By John Scales Avery

19 July, 2014
Countercurrents.org

In a 2011 interview in The Guardian, Sir David Attenborough was asked: “What will it take to wake people up about climate change?”. He replied “Disaster. It's a terrible thing to say, isn't it? And even disaster doesn't always do it. I mean, goodness me, there have been disasters in North America, with hurricanes, and one thing and another, and floods; and still a lot of people would deny it, and say it's nothing to do with climate change. Well it visibly has to do with climate change!”
http://www.theguardian.com/environment/video/2012/oct/25/david-attenborough-climate-change-video

The disasters continue: In recent weeks the drought has deepened in the southwestern part of the United States, and it has reached completely unprecedented severity. http://droughtmonitor.unl.edu/ The drought will have consequences, not only for the United States, but also for people throughout the world who are dependent on exports of grain grown in that region. The pumping of water from the Ogallala Aquifer has traditionally been used to supply irrigation water to the region, but over the years, the aquifer has been seriously overdrawn, and soon it will be useless.

Throughout the world, water shortages produced by a combination of climate change and falling water tables threaten the food security of large portions of the world's population. At the same time, in other regions, climate change will produce more and more disastrous floods. http://www.countercurrents.org/cc170714.htm

But are these disasters enough to wake us up to the grave dangers of runaway climate change? Or are we so addicted to the use of fossil fuels that we cannot give them up?

Is there a difference in the attitudes of ordinary people and those of corporate-controlled governments? It is certain that the fossil fuel giants are determined to convert their coal, oil and gas holdings into cash. But ordinary citizens are more responsible, as was shone by the massive popular demonstrations at COP 15 in 2009.

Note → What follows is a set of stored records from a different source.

162. production of glutaryl carnitine (FAOXC5C5DCc)
   proton + (R)-carnitine + glutaryl-CoA(5-) <-> coenzyme A(4-) + glutaryl carnitine  (cytoplasm)
   Genes: CPT1C or CPT1A or CPT1B
   Evidence: PMID 16602100
   Note: 1.2.4.2 is the E.C no.due to the absence of glutaryl coA dehydrogenase, glutaryl coA accumulates and combines with free carnitine forming glutaryl carnitine.C5DC then excreated in urine.

163. transport of glutaryl carnitine into the extra cellular fluid (C5DCe)
   glutaryl carnitine [cytoplasm] -> glutaryl carnitine [extracellular space]
   Note: elevated in GA-1

164. (3-hydroxyisovalerylcoa-->3-hydroxyisovalerylcarnitine)c (FAOXC5OHc)
   (R)-carnitine + 3-hydroxyisovaleryl-CoA <-> coenzyme A(4-) + 3-hydroxy-isovaleryl carnitine + 4 proton  (cytoplasm)
   Genes: CPT1C or CPT1A or CPT1B
   Note: deficiency of 3-methylcrotonylcoa carboxylase.clinica chimica acta 240 (1995) 35-51

165. transport of 3-hydroxy-isovaleryl carnitine into extra cellular space (HIVCRNe)
   3-hydroxy-isovaleryl carnitine [cytoplasm] -> 3-hydroxy-isovaleryl carnitine [extracellular space]
   Note: elevated in beta keto thiolase deficiency, multiple carboxylase deficiency, MHBD, 3-MCC, HMGcoa lyase deficiency and methyl-glutaconyl hydratase deficiency.

166. transport of 11-octadecenoyl carnitine into the mitochondrial matrix (OCD11COACPT1)
   (R)-carnitine + (11E)-octadecenoyl-CoA(4-) <-> coenzyme A(4-) + 11Z-Octadecenylcarnitine  (cytoplasm)

167. transport of Octadecenoyl-CoA into mitochondrial matrix (OCTDECCPT1)
   (R)-carnitine + oleoyl-CoA(4-) <-> coenzyme A(4-) + octadecenoyl carnitine (hypothetical, position of double bond unknown)  (cytoplasm)
   Genes: CPT1C or CPT1A or CPT1B

168. activation of sebacic acidd (SEBACACT)
   ATP(4-) + coenzyme A(4-) + sebacic acid -> AMP(2-) + diphosphate(3-) + sebacoylcoa  (cytoplasm)
   Note: dicarboxylic coa synthetase, origin and gene not known

169. activation of suberic acid for formation of suberyl carnitine (SUBERICACT)
   ATP(4-) + coenzyme A(4-) + suberic acid -> AMP(2-) + diphosphate(3-) + suberylcoa  (cytoplasm)
   Note: dicarboxylic coa synthetase, origin and gene not known

170. activation of succinate (SUCCACT)
   ATP(4-) + coenzyme A(4-) + succinate(2-) -> AMP(2-) + diphosphate(3-) + succinyl-CoA(5-)  (cytoplasm)
   Note: dicarboxylic coa synthetase, origin and gene not known

171. absorption or uptake of 13-docosenoic acid into cells (DOCO13EFATP)
   ATP(4-) [cytoplasm] + coenzyme A(4-) [cytoplasm] + erucic acid [extracellular space] -> AMP(2-) [cytoplasm] + diphosphate(3-) [cytoplasm] + 13-docosenoylcoa [cytoplasm] + proton [cytoplasm]
   Genes: SLC27A1 or SLC27A2 or SLC27A3 or SLC27A4 or SLC27A6
   Evidence: PMID 16357361, 16868315, 17495600, 17901542
   Note: fatty acid transport proteins mediate the uptake of long and very long chain fatty acids. These transport proteins are widely distributed and thought to possess fatty acid activating properties. May requires other proteins also.

172. uptake of vaccenic acid by cells (OCT11EFATP)
   ATP(4-) [cytoplasm] + coenzyme A(4-) [cytoplasm] + trans-vaccenate [extracellular space] -> AMP(2-) [cytoplasm] + diphosphate(3-) [cytoplasm] + (11E)-octadecenoyl-CoA(4-) [cytoplasm]
   Genes: SLC27A1 or SLC27A2 or SLC27A3 or SLC27A4 or SLC27A6
   Evidence: PMID 16357361, 16868315, 17495600, 17901542
   Note: fatty acid transport proteins mediate the uptake of long and very long chain fatty acids. These transport proteins are widely distributed and thought to possess fatty acid activating properties. May requires other proteins also.

173. carnitine O-palmitoyltransferase (VACCCPT1), EC 2.3.1.21
   (R)-carnitine + (11E)-octadecenoyl-CoA(4-) -> coenzyme A(4-) + (R)-oleoylcarnitine  (cytoplasm)
   Genes: CPT1C or CPT1A or CPT1B

174. transport into the mitochondria (carnitine) (VACCCRNt)
   (R)-oleoylcarnitine [cytoplasm] -> (R)-oleoylcarnitine [mitochondrion]
   Genes: SLC25A20

175. carnitine transferase (VACCCPT2)
   coenzyme A(4-) + (R)-oleoylcarnitine -> (R)-carnitine + (11E)-octadecenoyl-CoA(4-)  (mitochondrion)
   Genes: CPT2

176. carnitine/acylcarnitine translocase (C180CRNt)
   stearoylcarnitine [cytoplasm] + (R)-carnitine [mitochondrion] -> stearoylcarnitine [mitochondrion] + (R)-carnitine [cytoplasm]
   Genes: SLC25A20
   Evidence: PMID 14598172

177. carnitine C22:6 transferase (C226CPT1), EC 2.3.1.21
   (R)-carnitine + docosahexaenoyl-CoA(4-) -> coenzyme A(4-) + cervonyl carnitine  (cytoplasm)
   Genes: CPT1C or CPT1A or CPT1B
   Evidence: PMID 1988962

178. C226 transport into the mitochondria (C226CRNt)
   cervonyl carnitine [cytoplasm] -> cervonyl carnitine [mitochondrion]
   Evidence: PMID 14598172

179. C226 transport into the mitochondria (C226CPT2)
   coenzyme A(4-) + cervonyl carnitine -> (R)-carnitine + docosahexaenoyl-CoA(4-)  (mitochondrion)
   Genes: CPT2
   Evidence: PMID 11274214, 1528846, 1988962

180. Beta oxidation of long chain fatty acid (FAOXC226205m), EC 4.2.1.74
   water + coenzyme A(4-) + NAD(1-) + docosahexaenoyl-CoA(4-) + NADPH(4-) + FAD -> NADH(2-) + acetyl-CoA(4-) + (5Z,8Z,11Z,14Z,17Z)-icosapentaenoyl-CoA(4-) + NADP(3-) + FADH2(2-)  (mitochondrion)
   Genes: (ECI2 and ACAD9 and DECR1 and HADHA and HADHB) or (ECI2 and DECR1 and ACAD11 and HADHA and HADHB) or (ECI2 and DECR1 and HADHA and HADHB and ACADL) or (ECI2 and DECR1 and HADHA and HADHB and ACADVL) or (ACAD9 and ECI1 and DECR1 and HADHA and HADHB) or (ECI1 and DECR1 and ACAD11 and HADHA and HADHB) or (ECI1 and DECR1 and HADHA and HADHB and ACADL) or (ECI1 and DECR1 and HADHA and HADHB and ACADVL)
   Evidence: PMID 2565344, 3035565
   Note: _1 round of beta-oxidation, loses degree of desat, so no fad peroxisomal (very long chain FA) c22:6,n-3 -> c20:5, n-3 4 step FAO lumped also includes EC 1.1.1.35, 1.1.1.211, 1.3.3.6, 4.2.1.17, 4.2.1.74 NJ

UN Secretary General Ban Ki-moon has invited heads of state and governments to a 2014 Climate Summit, which will take place in New York on 23 September, 2014. Many thousands of ordinary people plan to march in New York on that day, to show their concern for the future of our planet, and to demonstrate how much they desire to give future generations of humans, animals and plants a world in which survival will be possible.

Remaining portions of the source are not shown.